■ Exercise prompt: Start with the first line of the records below. Output each line exactly, ending with the one that contains "R00289_c: UDP-glucose pyrophosphorylase".

Entries taken from a collection
Organism: Bacillus subtilis 168
Source: SubtiWiki

Genes in order:
1. yqfU (BSU_25110): unknown
2. zur (BSU_25100): transcriptional repressor (Fur family)

Operon: yqfU to zur operon
MSS1 (SGD:S000004625)
GO-CAM causal activity model. Organism: Saccharomyces cerevisiae S288C.

Annotated activities:
- MSS1 has GTP binding [sequence similarity: PMID 8392589]
- MSS1 acts in mitochondrial tRNA wobble uridine modification [mutant phenotype: PMID 15509579]
Other statements:
- MSS1 (located in cytosol) [high throughput direct assay: PMID 26928762]
- MSS1 (located in mitochondrial inner membrane) [direct assay: PMID 11604502]
- MSS1 (located in mitochondrion) [high throughput direct assay: PMID 16823961]
SAM_alpha regulon
Roseovarius sp. 217, RegPrecise 3

Biological process: Methionine biosynthesis
Effector: S-adenosylmethionine
Regulator family: RF00521
Regulog: SAM_alpha - Rhodobacterales
Regulator type: RNA regulatory element
Size: 1 genes in 1 operons
Method: comparative genomics reconstruction; positions are relative to the first gene's start codon

Regulated operons:
Operon metY
  Element: AATGCGCGACTGTGG... at -134 (score 58.7)
  metY (ROS217_17025): O-succinylhomoserine sulfhydrylase (EC 2.5.1.48) / O-acetylhomoserine sulfhydrylase (EC 2.5.1.49)
Galactose metabolism in Arabidopsis thaliana
Subsystem of OptFlux repository model AraGEM, a genome-scale metabolic model of Arabidopsis thaliana. It holds 23 reactions and 25 genes.

reaction | equation | compartment | EC | gene rule | PMID
R00289_c: UDP-glucose pyrophosphorylase | UTP_c + D-Glucose 1-phosphate -> Pyrophosphate_c + UDP-glucose | cytosol | 2.7.7.9 | UGP2 | -
R00502_c: galactose-1-phosphate uridyl transferase-related protein | UTP_c + alpha-D-Galactose 1-phosphate <-> Pyrophosphate_c + UDP-D-galactose | cytosol | 2.7.7.10 | AT5G18200 | -
R00291_c: UDP-glucose 4-epimerase / UDP-galactose 4-epimerase / Galactowaldenase | UDP-glucose <-> UDP-D-galactose | cytosol | 5.1.3.2 | UGE1 or MUR4 or UGE3 or RHD1 or MEE25 or UGE2 | -
R00959_p: phosphoglucomutase, cytoplasmic, putative / glucose phosphomutase, putative | D-Glucose 1-phosphate <-> alpha-D-Glucose 6-phosphate_p | plastid | 5.4.2.5 | - | -
R00959_c: phosphoglucomutase, cytoplasmic, putative / glucose phosphomutase, putative | D-Glucose 1-phosphate <-> alpha-D-Glucose 6-phosphate_c | cytosol | 5.4.2.5 | - | -
R01679_c: glycosyl hydrolase family 35 protein | Lactose + Orthophosphate_c -> Lactose 6-phosphate + H2O_c | cytosol | 3.2.1.23 | BGAL2 or AT3G54440 | -
R00801_c: alpha-xylosidase, putative | Sucrose_c + H2O_c -> D-Fructose + D-Glucose | cytosol | 3.2.1.20 | AT3G45940 or AT5G11720 or RSW3 | -
R01101_c: alpha-xylosidase, putative | Melibiose + H2O_c -> D-Galactose + D-Glucose | cytosol | 3.2.1.20, 3.2.1.22 | AT3G45940 or AT3G56310 or AT5G11720 or RSW3 | -
R01092_c: galactokinase (GAL1) | ATP_c + D-Galactose <-> ADP_c + alpha-D-Galactose 1-phosphate | cytosol | 2.7.1.6 | GALK or GalAK | -
R01104_c: alpha-galactosidase, putative / melibiase, putative / alpha-D-galactoside galactohydrolase, putative | 3-beta-D-Galactosyl-sn-glycerol + H2O_c <-> D-Galactose + Glycerol | cytosol | 3.2.1.22 | AT3G56310 | -
R01329_c: alpha-galactosidase, putative / melibiase, putative / alpha-D-galactoside galactohydrolase, putative | Epimelibiose + H2O_c <-> D-Mannose + D-Galactose | cytosol | 3.2.1.22 | AT3G56310 | -
R02926_c: alpha-galactosidase, putative / melibiase, putative / alpha-D-galactoside galactohydrolase, putative | Melibiitol + H2O_c <-> D-Sorbitol + D-Galactose | cytosol | 3.2.1.22 | AT3G56310 | -
R01103_c: alpha-galactosidase, putative / melibiase, putative / alpha-D-galactoside galactohydrolase, putative | Raffinose + H2O_c -> D-Galactose + Sucrose_c | cytosol | 3.2.1.22 | AT3G56310 | -
R02411_c: galactinol-raffinose galactosyltransferase, putative | 1-alpha-D-Galactosyl-myo-inositol + Sucrose_c -> myo-Inositol + Raffinose | cytosol | 2.4.1.82 | - | -
R02410_c: beta-fructosidase (BFRUCT4) / beta-fructofuranosidase / invertase, vacuolar | Raffinose + H2O_c -> Melibiose + D-Fructose | cytosol | 3.2.1.26 | ATBETAFRUCT4 or AT1G62660 or cwINV4 or ATBFRUCT1 | -
R03418_c: glycosyl hydrolase family 36 | 1-alpha-D-Galactosyl-myo-inositol + Raffinose -> myo-Inositol + Stachyose | cytosol | 2.4.1.67 | SIP1 | -
R03634_c: alpha-galactosidase, putative / melibiase, putative / alpha-D-galactoside galactohydrolase, putative | Stachyose + H2O_c -> Raffinose + D-Galactose | cytosol | 3.2.1.22 | AT3G56310 | -
R03635_c: beta-fructosidase (BFRUCT4) / beta-fructofuranosidase / invertase, vacuolar | Stachyose + H2O_c -> D-Gal alpha 1->6D-Gal alpha 1->6D-Glucose + D-Fructose | cytosol | 3.2.1.26 | ATBETAFRUCT4 or AT1G62660 or cwINV4 or ATBFRUCT1 | -
R05549_c: alpha-galactosidase, putative / melibiase, putative / alpha-D-galactoside galactohydrolase, putative | D-Gal alpha 1->6D-Gal alpha 1->6D-Glucose + H2O_c -> D-Galactose + Melibiose | cytosol | 3.2.1.22 | AT3G56310 | -
R01105_c: glycosyl hydrolase family 35 protein | Galactan + H2O_c -> D-Galactose + Galactan | cytosol | 3.2.1.23 | BGAL2 or AT3G54440 | -
R01678_c: glycosyl hydrolase family 35 protein | Lactose + H2O_c -> alpha-D-Glucose_c + D-Galactose | cytosol | 3.2.1.108 | - | -
R01786_c: hexokinase, putative | ATP_c + alpha-D-Glucose_c -> ADP_c + alpha-D-Glucose 6-phosphate_c | cytosol | 2.7.1.2 | HXK3 or HXK2 or HXK1 or HKL3 | -
R04783_c: glycosyl hydrolase family 35 protein | 3-Ketolactose + H2O_c <-> 3-Keto-beta-D-galactose + beta-D-Glucose | cytosol | 3.2.1.23 | BGAL2 or AT3G54440 | -

Genes: UGP2, UGE1, MUR4, UGE3, RHD1, MEE25, UGE2, AT5G18200, AT3G45940, AT5G11720, RSW3, GALK, GalAK, AT3G56310, BGAL2, AT3G54440, HXK3, HXK2, HXK1, HKL3, ATBETAFRUCT4, AT1G62660, cwINV4, ATBFRUCT1, SIP1
Published model iJS747: Transport, extracellular
Organism: Geobacter sulfurreducens PCA
9 reactions and 16 genes.
The model file names no subsystems; reactions are grouped by the subsystem or pathway that their identifiers have in BiGG, VMH, KEGG or MetaCyc.

- co2 [extracellular] ⇌ co2 [cytoplasm]. CO2 transport out via diffusion, no gene assigned.
- atp [cytoplasm] + cobalt2 [extracellular] + h2o [cytoplasm] → adp [cytoplasm] + cobalt2 [cytoplasm] + h [cytoplasm] + pi [cytoplasm]. Cobalt transport via ABC system, encoded by (GSU1280 and GSU1279 and GSU1281) or (GSU3001 and GSU3004 and GSU3002).
- glyclt [extracellular] + h [extracellular] ⇌ glyclt [cytoplasm] + h [cytoplasm]. glycolate transport via proton symport, reversible, encoded by GSU1622 or GSU0226.
- gua [extracellular] + h [extracellular] → gua [cytoplasm] + h [cytoplasm]. guanine transport in via proton symport, encoded by GSU1019.
- h [extracellular] + hxan [extracellular] → h [cytoplasm] + hxan [cytoplasm]. hypoxanthine transport in via proton symport, encoded by GSU1019.
- h [extracellular] + lys-L [cytoplasm] → h [cytoplasm] + lys-L [extracellular]. L-lysine transport out via proton antiport, encoded by GSU1545 or GSU1194 or GSU2777.
- n2 [cytoplasm] ⇌ n2 [extracellular]. nitrogen transport diffusion, no gene assigned.
- for [cytoplasm] + oxa [extracellular] ⇌ for [extracellular] + oxa [cytoplasm]. Oxalate:Formate antiporter, encoded by GSU2490.
- h [extracellular] + pyr [extracellular] ⇌ h [cytoplasm] + pyr [cytoplasm]. pyruvate reversible transport via proton symport, encoded by GSU1068 or GSU2352 or GSU1070.
Caption: The proposed biosynthetic pathway of gliotoxin and its derivatives []. The gli gene cluster depicts the biosynhetic pathway of gliotoxin in A. fumigutas, the coding protein for each gene was annoated in the biosynthetic pathway of gliotoxin and thereof derivatives. The SAM refers to S-adenosylmethionine, MFS refers to major facilitator superfamily. GtmA refers to S-methyltransferase.
Paper: The Toxic Mechanism of Gliotoxins and Biosynthetic Strategies for Toxicity Prevention. Wei Ye, et al. Int J Mol Sci. 2021 Dec;22(24):13510. PMC8705807, F1
Pathway figure: Toxic Mechanism of Gliotoxins and Biosynthetic Strategies for Toxicity Prevention
SETP14 (Homo sapiens): relations recorded in Comparative Toxicogenomics Database

SETP14 is affected by aristolochic acid A [PMID 33212167]; cadmium dichloride [PMID 26472689]; chloropicrin [PMID 26352163].
Saccharomyces cerevisiae Assay System to Investigate Ligand/AdipoR1 Interactions That Lead to Cellular Signaling
A Saccharomyces cerevisiae Assay System to Investigate Ligand/AdipoR1 Interactions That Lead to Cellular Signaling. Mustapha Aouida, et al. PLoS One. 2013;8(6):e65454. PMC3676391, F1

(A) The components of the AdipoR1 signaling pathway of mammalian cells are shown in black font and their S. cerevisiae homologs, if known are shown in red font. In mammalian cells, adaptor protein containing pleckstrin homology domain, phosphotyrosine binding domain and leucine zipper motif 1 (APPL1) interacts directly with AdipoR1. Interaction of adiponectin (ADPN) with AdipoR1 stimulates AdipoR1-APPL1 interaction. This results in release of Ca2+ from the ER to the cytosol and also increases export of LKB1 kinase from the nucleus. Influx of extracellular Ca2+ to the cytosol is also stimulated by adiponectin, although the mechanism by which this occurs remains to be clarified. Increase in cytosolic Ca2+ concentration activates Ca2+/calmodulin-dependent protein kinase kinase (CaMKK) which in turn activates AMP activated protein kinase (AMPK) by phosphorylating its α subunit. However, phosphorylation of AMPK α subunit by the cytosol-localized kinase LKB1 is the major pathway for activation of AMPK. Adiponectin-AdipoR1 interaction also increases cellular ceramidase activity which in turn leads to phosphorylation of AMPKα subunit. The details of this pathway are not clear yet. Activation of AMPK is required for many of the anti-diabetic and anti-atherosclerotic effects of adiponectin. In vascular endothelial cells, interaction of AdipoR1 with adiponectin activates protein kinase A (PKA) which has the effect of lowering accumulation of reactive oxygen species (ROS) and thereby reducing inflammation. (B) Subunit structure of S. cerevisiae AMPK (ScAMPK). Like mammalian AMPK, ScAMPK is a trimer composed of an α, β, and γ subunit. The genes encoding the β subunit isoforms as well as the sole α and γ subunits are indicated. (C) Components of the IZH2-mediated signaling pathways in S. cerevisiae are shown in red font. Interaction of IZH2 (homolog of AdipoRs) with osmotin (OSM) activates PKA via a RAS2-cAMP pathway. Overexpression of IZH2, overexpression of AdipoR1, treatment of S. cerevisiae cells expressing AdipoR1 with adiponectin and treatment of S. cerevisiae cells expressing various levels of IZH2 with thaumatin (THN, a homolog of osmotin) has been shown to activate PKA by increasing cellular ceramidase activity. Activation of PKA leads to decreased transcription from a stress responsive promoter element (STRE) and increased cellular ROS content. Activated PKA promotes export of ScAMPK from the nucleus which leads to decreased transcription from the ferroxidase (FET3) promoter. Activated PKA also represses FET3 transcription via the stress-responsive transcription factors MSN2/4. Mutational analyses show that genes encoding the APPL1-lke protein Sip3, the LKB1-like protein Sak1, the ScAMPK β subunit Sip1 and the ScAMPK γ subunit Snf4 are components of the pathway leading from IZH2 (or AdipoR1) to FET3 repression in S. cerevisiae.

Candidate Homo sapiens genes, from OCR of the figure and alias matching: ADIPOR1, OSM, APPL1
Organism: Homo sapiens
Category: Metabolic

Compounds and other labels in the diagram:
Amino acids; Protein

Pathway: Abetimus Drug Metabolism (SMP0128079)
LINC02869 (Homo sapiens): relations recorded in Comparative Toxicogenomics Database

LINC02869 is affected by sodium arsenite [PMID 34032870].
Organism: Homo sapiens

Ligands in cell-cell communication lists:
OGN (Mimecan): listed by CellPhoneDB (via LIANA), NicheNet v2

Receptor: HLA-DRB1
Protein name: HLA class II histocompatibility antigen, DRB1 beta chain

■ Answer box:
Organism: Bacillus subtilis 168
Source: SubtiWiki

Genes in order:
1. yqfU (BSU_25110): unknown
2. zur (BSU_25100): transcriptional repressor (Fur family)

Operon: yqfU to zur operon
MSS1 (SGD:S000004625)
GO-CAM causal activity model. Organism: Saccharomyces cerevisiae S288C.

Annotated activities:
- MSS1 has GTP binding [sequence similarity: PMID 8392589]
- MSS1 acts in mitochondrial tRNA wobble uridine modification [mutant phenotype: PMID 15509579]
Other statements:
- MSS1 (located in cytosol) [high throughput direct assay: PMID 26928762]
- MSS1 (located in mitochondrial inner membrane) [direct assay: PMID 11604502]
- MSS1 (located in mitochondrion) [high throughput direct assay: PMID 16823961]
SAM_alpha regulon
Roseovarius sp. 217, RegPrecise 3

Biological process: Methionine biosynthesis
Effector: S-adenosylmethionine
Regulator family: RF00521
Regulog: SAM_alpha - Rhodobacterales
Regulator type: RNA regulatory element
Size: 1 genes in 1 operons
Method: comparative genomics reconstruction; positions are relative to the first gene's start codon

Regulated operons:
Operon metY
  Element: AATGCGCGACTGTGG... at -134 (score 58.7)
  metY (ROS217_17025): O-succinylhomoserine sulfhydrylase (EC 2.5.1.48) / O-acetylhomoserine sulfhydrylase (EC 2.5.1.49)
Galactose metabolism in Arabidopsis thaliana
Subsystem of OptFlux repository model AraGEM, a genome-scale metabolic model of Arabidopsis thaliana. It holds 23 reactions and 25 genes.

reaction | equation | compartment | EC | gene rule | PMID
R00289_c: UDP-glucose pyrophosphorylase | UTP_c + D-Glucose 1-phosphate -> Pyrophosphate_c + UDP-glucose | cytosol | 2.7.7.9 | UGP2 | -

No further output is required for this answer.